╭─ Records supplied

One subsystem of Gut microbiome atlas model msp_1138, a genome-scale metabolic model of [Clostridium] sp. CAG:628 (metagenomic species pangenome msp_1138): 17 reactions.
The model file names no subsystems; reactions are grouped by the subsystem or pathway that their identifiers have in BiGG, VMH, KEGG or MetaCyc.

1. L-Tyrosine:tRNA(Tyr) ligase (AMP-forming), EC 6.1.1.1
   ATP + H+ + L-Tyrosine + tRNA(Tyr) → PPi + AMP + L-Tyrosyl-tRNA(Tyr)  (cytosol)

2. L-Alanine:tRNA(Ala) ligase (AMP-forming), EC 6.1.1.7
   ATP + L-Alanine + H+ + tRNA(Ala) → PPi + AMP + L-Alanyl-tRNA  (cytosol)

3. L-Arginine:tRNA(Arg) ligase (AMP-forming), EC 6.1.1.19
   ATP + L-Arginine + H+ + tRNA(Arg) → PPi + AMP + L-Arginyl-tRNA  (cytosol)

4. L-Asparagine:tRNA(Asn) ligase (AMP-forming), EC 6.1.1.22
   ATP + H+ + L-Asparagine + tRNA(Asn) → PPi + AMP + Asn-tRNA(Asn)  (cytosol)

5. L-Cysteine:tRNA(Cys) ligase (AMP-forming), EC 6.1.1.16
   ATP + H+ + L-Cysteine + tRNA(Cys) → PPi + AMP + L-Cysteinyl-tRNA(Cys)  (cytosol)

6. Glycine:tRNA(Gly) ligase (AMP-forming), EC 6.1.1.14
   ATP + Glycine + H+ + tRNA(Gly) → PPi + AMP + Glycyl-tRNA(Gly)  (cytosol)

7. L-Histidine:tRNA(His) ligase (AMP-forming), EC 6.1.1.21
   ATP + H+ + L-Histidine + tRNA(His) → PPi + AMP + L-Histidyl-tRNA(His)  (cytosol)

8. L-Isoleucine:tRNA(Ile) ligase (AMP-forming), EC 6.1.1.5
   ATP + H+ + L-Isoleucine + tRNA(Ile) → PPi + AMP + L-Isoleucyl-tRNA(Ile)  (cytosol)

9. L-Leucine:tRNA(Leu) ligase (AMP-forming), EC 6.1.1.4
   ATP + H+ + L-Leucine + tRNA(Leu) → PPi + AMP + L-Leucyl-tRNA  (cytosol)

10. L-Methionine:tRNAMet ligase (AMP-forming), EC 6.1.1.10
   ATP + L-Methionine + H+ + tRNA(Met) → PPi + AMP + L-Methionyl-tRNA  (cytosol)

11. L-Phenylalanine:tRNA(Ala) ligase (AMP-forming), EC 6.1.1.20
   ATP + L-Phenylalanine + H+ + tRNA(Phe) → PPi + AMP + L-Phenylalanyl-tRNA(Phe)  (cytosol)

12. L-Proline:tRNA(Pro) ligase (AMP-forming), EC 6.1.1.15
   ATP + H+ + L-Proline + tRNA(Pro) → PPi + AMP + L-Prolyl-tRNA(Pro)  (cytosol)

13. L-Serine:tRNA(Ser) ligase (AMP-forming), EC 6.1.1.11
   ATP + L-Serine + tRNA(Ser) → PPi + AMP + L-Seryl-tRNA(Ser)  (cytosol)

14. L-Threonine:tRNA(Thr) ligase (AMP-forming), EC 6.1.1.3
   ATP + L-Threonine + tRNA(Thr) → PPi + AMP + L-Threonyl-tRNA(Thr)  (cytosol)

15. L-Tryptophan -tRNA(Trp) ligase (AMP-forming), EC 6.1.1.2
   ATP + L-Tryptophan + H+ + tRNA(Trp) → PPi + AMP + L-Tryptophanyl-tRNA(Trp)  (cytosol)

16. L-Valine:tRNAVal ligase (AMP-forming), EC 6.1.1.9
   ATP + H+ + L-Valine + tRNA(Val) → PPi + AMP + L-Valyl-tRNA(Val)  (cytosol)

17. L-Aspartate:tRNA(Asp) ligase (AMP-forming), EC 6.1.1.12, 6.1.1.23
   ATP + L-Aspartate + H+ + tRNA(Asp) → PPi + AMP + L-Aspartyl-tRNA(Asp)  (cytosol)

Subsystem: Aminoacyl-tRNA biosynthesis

╰─

In the entries above, one line contains "6. Glycine:tRNA(Gly) ligase" and another contains "13. L-Serine:tRNA(Ser) ligase". Reproduce exactly those two lines and the lines between them, nothing else.

6. Glycine:tRNA(Gly) ligase (AMP-forming), EC 6.1.1.14
   ATP + Glycine + H+ + tRNA(Gly) → PPi + AMP + Glycyl-tRNA(Gly)  (cytosol)

7. L-Histidine:tRNA(His) ligase (AMP-forming), EC 6.1.1.21
   ATP + H+ + L-Histidine + tRNA(His) → PPi + AMP + L-Histidyl-tRNA(His)  (cytosol)

8. L-Isoleucine:tRNA(Ile) ligase (AMP-forming), EC 6.1.1.5
   ATP + H+ + L-Isoleucine + tRNA(Ile) → PPi + AMP + L-Isoleucyl-tRNA(Ile)  (cytosol)

9. L-Leucine:tRNA(Leu) ligase (AMP-forming), EC 6.1.1.4
   ATP + H+ + L-Leucine + tRNA(Leu) → PPi + AMP + L-Leucyl-tRNA  (cytosol)

10. L-Methionine:tRNAMet ligase (AMP-forming), EC 6.1.1.10
   ATP + L-Methionine + H+ + tRNA(Met) → PPi + AMP + L-Methionyl-tRNA  (cytosol)

11. L-Phenylalanine:tRNA(Ala) ligase (AMP-forming), EC 6.1.1.20
   ATP + L-Phenylalanine + H+ + tRNA(Phe) → PPi + AMP + L-Phenylalanyl-tRNA(Phe)  (cytosol)

12. L-Proline:tRNA(Pro) ligase (AMP-forming), EC 6.1.1.15
   ATP + H+ + L-Proline + tRNA(Pro) → PPi + AMP + L-Prolyl-tRNA(Pro)  (cytosol)

13. L-Serine:tRNA(Ser) ligase (AMP-forming), EC 6.1.1.11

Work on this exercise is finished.